Integrated strategy for mutagenicity prediction applied to food contact chemicals

Food contamination due to unintentional leakage of chemicals from food contact materials (FCM) is a source of increasing concern. Since for many of these substances only limited or no toxicological data are available, the devel­opment of alternative methodologies to rapidly and cost-efficiently establish the level of safety concern is critical to ensure adequate consumer protection. Computational toxicology methods are considered the most promising solutions to cope with this data gap. In particular, mutagenicity assessment has a particular relevance and is a mandatory requirement for all substances released from plastic FCM, regardless how low migration and exposure are. In the present work, a strategy integrating a number of (Quantitative) Structure Activity Relationship ((Q)SAR) models for Ames mutagenicity predictions is proposed. A list of chemicals representing moieties likely migrating from FCM was selected to test the value of the newly defined strategy and the possibility to combine predictions given by the different algorithms was evaluated. In particular, a scheme to integrate mutagenicity estimations into a single final assessment was developed, resulting in an increased domain of applicability.

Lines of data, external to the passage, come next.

Interplay model of Wnt/Beta-catenin, LPS/TLR4, and growth factors in ENS
Anti-inflammatory activity of Wnt signaling in enteric nervous system: in vitro preliminary evidences in rat primary cultures. Rosa Di Liddo, et al. J Neuroinflammation. 2015;12:23. PMC4332439, Figure 7

The interplay model of Wnt/β-catenin, LPS/TLR4, and growth factors in ENS. After the interaction of Wnt ligands with a G protein-coupled receptor (Frizzled), GSK3β is inhibited and β-catenin is released from a “scaffolding” complex consisting of Axin, adenomatous polyposis coli (APC), casein kinase 1 (CK1), and glycogen synthase kinase 3β (GSK3β). Consequently, the stabilized β-catenin shuttles to the nucleus and the transcription process of its target genes is promoted. LPS-mediated activation of TLR4 pathway or growth factor signaling involves phosphatidylinositol 3 kinase (PI3K) pathway. PI3K inactivates GSK3β through Akt, and nuclear accumulation of β-catenin occurs. In steady conditions, β-catenin is trapped at the plasma membrane by cadherins or is tagged by phosphorylation for ubiquitin-mediated degradation. In parallel, PI3K and TRAF6 inhibit IκBα and the activated heterodimer NF-κB p50/p65 translocates to the nucleus for promoting the specific gene expression.

Text mining of the figure suggests these Homo sapiens genes: LBP, TLR4, TIRAP, MYD88, IRAK4, IRAK1, TRAF6, GSK3B, APC
GABA-A (a5-b1-g2) receptor (complex: GABRB1, GABRG2, GABRA5) up-regulates the quantity of chloride (small molecule) by relocalization.
  Evidence (PMID 18790874; Homo sapiens; brain): GABAA receptors (GABAA-Rs) are the major inhibitory receptors in the central nervous system (CNS).  Mammalian GABAA-Rs are all anion-selective channels. Increased chloride permeability generally reduces neuronal excitability (inhibition)

GABA-A (a6-b1-g2) receptor (complex: GABRB1, GABRG2, GABRA6) up-regulates the quantity of chloride (small molecule) by relocalization.
  Evidence (PMID 18790874; Homo sapiens; brain): GABAA receptors (GABAA-Rs) are the major inhibitory receptors in the central nervous system (CNS).  Mammalian GABAA-Rs are all anion-selective channels. Increased chloride permeability generally reduces neuronal excitability (inhibition)

GABA-A (a6-b2-d) receptor (complex: GABRD, GABRB2, GABRA6) up-regulates the quantity of chloride (small molecule) by relocalization.
  Evidence (PMID 18790874; Homo sapiens; brain): GABAA receptors (GABAA-Rs) are the major inhibitory receptors in the central nervous system (CNS).  Mammalian GABAA-Rs are all anion-selective channels. Increased chloride permeability generally reduces neuronal excitability (inhibition)

GABA-A (a6-b3-d) receptor (complex: GABRD, GABRB3, GABRA6) up-regulates the quantity of chloride (small molecule) by relocalization.
  Evidence (PMID 18790874; Homo sapiens; brain): GABAA receptors (GABAA-Rs) are the major inhibitory receptors in the central nervous system (CNS).  Mammalian GABAA-Rs are all anion-selective channels. Increased chloride permeability generally reduces neuronal excitability (inhibition)

GlyR (protein family: GLRA3, GLRA1, GLRA2, GLRB) up-regulates the quantity of chloride (small molecule) by relocalization.
  Evidence (PMID 18721822; Homo sapiens): The glycine receptor chloride channel (GlyR), a member of the pentameric Cys-loop ion channel receptor family, mediates inhibitory neurotransmission in the spinal cord, brainstem and retina.

SLC12A2 (Solute carrier family 12 member 2) up-regulates the quantity of chloride (small molecule) by relocalization.
  Evidence (PMID 26951057; Homo sapiens): As shown in Fig. 2, the intracellular Cl− concentration is regulated mainly by two cation-chloride cotransporters, NKCC1 and KCC2 [32]. NKCC1 imports Cl− whereas KCC2 extrudes intracellular Cl−.

CLCN3 (H(+)/Cl(-) exchange transporter 3) down-regulates the quantity of chloride (small molecule) by relocalization.
  Evidence (PMID 29845874; Homo sapiens): ClC-3 is a strongly outwardly rectifying, electrogenic 2Cl/H exchanger with biophysical properties that closely resemble those of its close homologues ClC-4 and ClC-5

CLCN4 (H(+)/Cl(-) exchange transporter 4) down-regulates the quantity of chloride (small molecule) by relocalization.
  Evidence (PMID 28972156; Homo sapiens): ClC-3 and ClC-4 are two closely related intracellular chloride/proton exchangers that co-exist in neurons, glia, muscle, heart, and epithelial cells. ClC-4 is an intracellular Cl-/H+ exchanger that is highly expressed in the brain and whose dysfunction has been linked to intellectual disability and epilepsy. ClC-4 is retained in the endoplasmic reticulum (ER) upon overexpression in HEK293T cells.

SLC12A4 (Solute carrier family 12 member 4) down-regulates the quantity of chloride (small molecule) by relocalization.
  Evidence (PMID 21613606): Eukaryotic cells regulate their volume in the long term through the coordinated function of the Na+-coupled chloride (NKCC1/2 and NCC) and K+-coupled chloride (KCC1–4) cotransporters, which encompass two branches of the SLC12 The K+-Cl− cotransporters move chloride outside the cell, are inhibited by phosphorylation, and are activated by dephosphorylation. In contrast, the Na+-K+-2Cl− cotransporters introduce chloride into the cell, are inhibited by dephosphorylation, and are activated by phosphorylation gene family of solute transporters (12).

SLC12A5 (Solute carrier family 12 member 5) down-regulates the activity of chloride (small molecule) by relocalization.
  Evidence (PMID 26951057; Homo sapiens): As shown in Fig. 2, the intracellular Cl− concentration is regulated mainly by two cation-chloride cotransporters, NKCC1 and KCC2 [32]. NKCC1 imports Cl− whereas KCC2 extrudes intracellular Cl−.

SLC12A5 (Solute carrier family 12 member 5) down-regulates the quantity of chloride (small molecule) by relocalization.
  Evidence (PMID 21613606): Eukaryotic cells regulate their volume in the long term through the coordinated function of the Na+-coupled chloride (NKCC1/2 and NCC) and K+-coupled chloride (KCC1–4) cotransporters, which encompass two branches of the SLC12 The K+-Cl− cotransporters move chloride outside the cell, are inhibited by phosphorylation, and are activated by dephosphorylation. In contrast, the Na+-K+-2Cl− cotransporters introduce chloride into the cell, are inhibited by dephosphorylation, and are activated by phosphorylation gene family of solute transporters (12).

SLC12A6 (Solute carrier family 12 member 6) down-regulates the quantity of chloride (small molecule) by relocalization.
  Evidence (PMID 21613606): Eukaryotic cells regulate their volume in the long term through the coordinated function of the Na+-coupled chloride (NKCC1/2 and NCC) and K+-coupled chloride (KCC1–4) cotransporters, which encompass two branches of the SLC12 The K+-Cl− cotransporters move chloride outside the cell, are inhibited by phosphorylation, and are activated by dephosphorylation. In contrast, the Na+-K+-2Cl− cotransporters introduce chloride into the cell, are inhibited by dephosphorylation, and are activated by phosphorylation gene family of solute transporters (12).

SLC12A7 (Solute carrier family 12 member 7) down-regulates the quantity of chloride (small molecule) by relocalization.
  Evidence (PMID 21613606): Eukaryotic cells regulate their volume in the long term through the coordinated function of the Na+-coupled chloride (NKCC1/2 and NCC) and K+-coupled chloride (KCC1–4) cotransporters, which encompass two branches of the SLC12 The K+-Cl− cotransporters move chloride outside the cell, are inhibited by phosphorylation, and are activated by dephosphorylation. In contrast, the Na+-K+-2Cl− cotransporters introduce chloride into the cell, are inhibited by dephosphorylation, and are activated by phosphorylation gene family of solute transporters (12).
MNXR203223: polyprenol dehydrogenase [NAD(P)H]

Reaction: a di-trans,poly-cis-dolichol (MNXM1560868) + NADP(+) (MNXM5) = a di-trans,poly-cis-dolichal (MNXM1560894) + NADPH (MNXM738702)
Not balanced or not checked.
Compounds:
- a di-trans,poly-cis-dolichol (MNXM1560868; rheaP:19495)
- NADP(+) (MNXM5; chebi:58349), C21H25N7O17P3, charge -3, SMILES NC(=O)C1=CC=C[N+]([C@@H]2O[C@H](COP(=O)([O-])OP(=O)([O-])OC[C@H]3O[C@@H](N4C=NC5=C4N=CN=C5N)[C@H](OP(=O)([O-])[O-])[C@@H]3O)[C@@H](O)[C@H]2O)=C1
- a di-trans,poly-cis-dolichal (MNXM1560894; rheaP:19537)
- NADPH (MNXM738702; chebi:57783), C21H26N7O17P3, charge -4, SMILES NC(=O)C1=CN([C@@H]2O[C@H](COP(=O)([O-])OP(=O)([O-])OC[C@H]3O[C@@H](N4C=NC5=C4N=CN=C5N)[C@H](OP(=O)([O-])[O-])[C@@H]3O)[C@@H](O)[C@H]2O)C=CC1
EC numbers: 1.1.1.441 (polyprenol dehydrogenase [NAD(P)H])

The same reaction in each source database:
- Rhea 80731: a di-trans,poly-cis-dolichol + NADP(+) = a di-trans,poly-cis-dolichal + NADPH + H(+)
Text mining of the figure suggests these Homo sapiens genes: THRB, BAX, TRB, CRABP2, RARB, RXRA

Caption: CANA alleviated progestin resistance and induced cell apoptosis by impeding the RA signaling pathway in THRB(−/−)/RL95-2 cells
Paper: Canagliflozin alleviates progestin resistance by suppressing RARβ/CRABP2 signaling in THRB knockout endometrial cancer cells. Ye Yang, et al. Front Pharmacol. 2025;16(NA). PMC12075957, F11
Pathway figure: Canagliflozin alleviates progestin resistance by suppressing RARB/CRABP2 signaling in THRB knockout endometrial cancer cells
ARAF-MITF complex
Homo sapiens, CORUM

ARAF directly binds to MITF to negatively regulate MITF transcriptional activity. By binding of ARAF to MITF, MITF is relocalized from nucleus to cytoplasm. The authors demonstrated that in the absence of BRAF and CRAF, ARAF alone can sustain both ERK activation and proliferation in NRAS-mutated melanoma cells.

Functions: cytosol; regulation of gene expression; regulation of cell population proliferation
Purification: anti bait coimmunoprecipitation
Reference: PMID 35091687

Subunits (2):
- MITF (melanocyte inducing transcription factor): Microphthalmia-associated transcription factor
- ARAF (A-Raf proto-oncogene, serine/threonine kinase): Serine/threonine-protein kinase A-Raf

In most cases, a deeper analysis of experimental data, where available, allowed fixing misclassification errors, highlighting the importance of data curation in the devel­opment, validation and application of in silico methods. The high accuracy of the strategy provided the rationale for its application for toxicologically uncharacterized chemicals. Finally, the overall strategy of integration will be automated through its implementation into a freely available software application.